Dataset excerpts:
1415775.6 (emmamglass/PATHGENN): Phosphonate and phosphinate metabolism
Organism: Clostridium baratii str. Sullivan
3 reactions and 3 genes.
The model file names no subsystems; reactions are grouped by the subsystem or pathway that their identifiers have in BiGG, VMH, KEGG or MetaCyc.

- Fosfonet + H2O -> Phosphate + Acetate + H+ in the cytosol. Phosphonoacetate phosphonohydrolase (EC 3.11.1.2), encoded by fpsz:AMR72_12790.
- Ciliatine + Pyruvate <-> Phosphonoacetaldehyde + L-Alanine in the cytosol. (2-Aminoethyl)phosphonate:pyruvate aminotransferase (EC 2.6.1.37), encoded by cbv:U729_678.
- Phosphonoacetaldehyde + H2O -> Phosphate + H+ + Acetaldehyde in the cytosol. 2-Phosphonoacetaldehyde phosphonohydrolase (EC 3.11.1.1), encoded by cbv:U729_679.

Genes: fpsz:AMR72_12790, cbv:U729_678, cbv:U729_679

**EXERCISE REQUIREMENTS:** For each line above that contains the word "reactions", copy that line.

**EXPECTED ANSWER:**
3 reactions and 3 genes.
The model file names no subsystems; reactions are grouped by the subsystem or pathway that their identifiers have in BiGG, VMH, KEGG or MetaCyc.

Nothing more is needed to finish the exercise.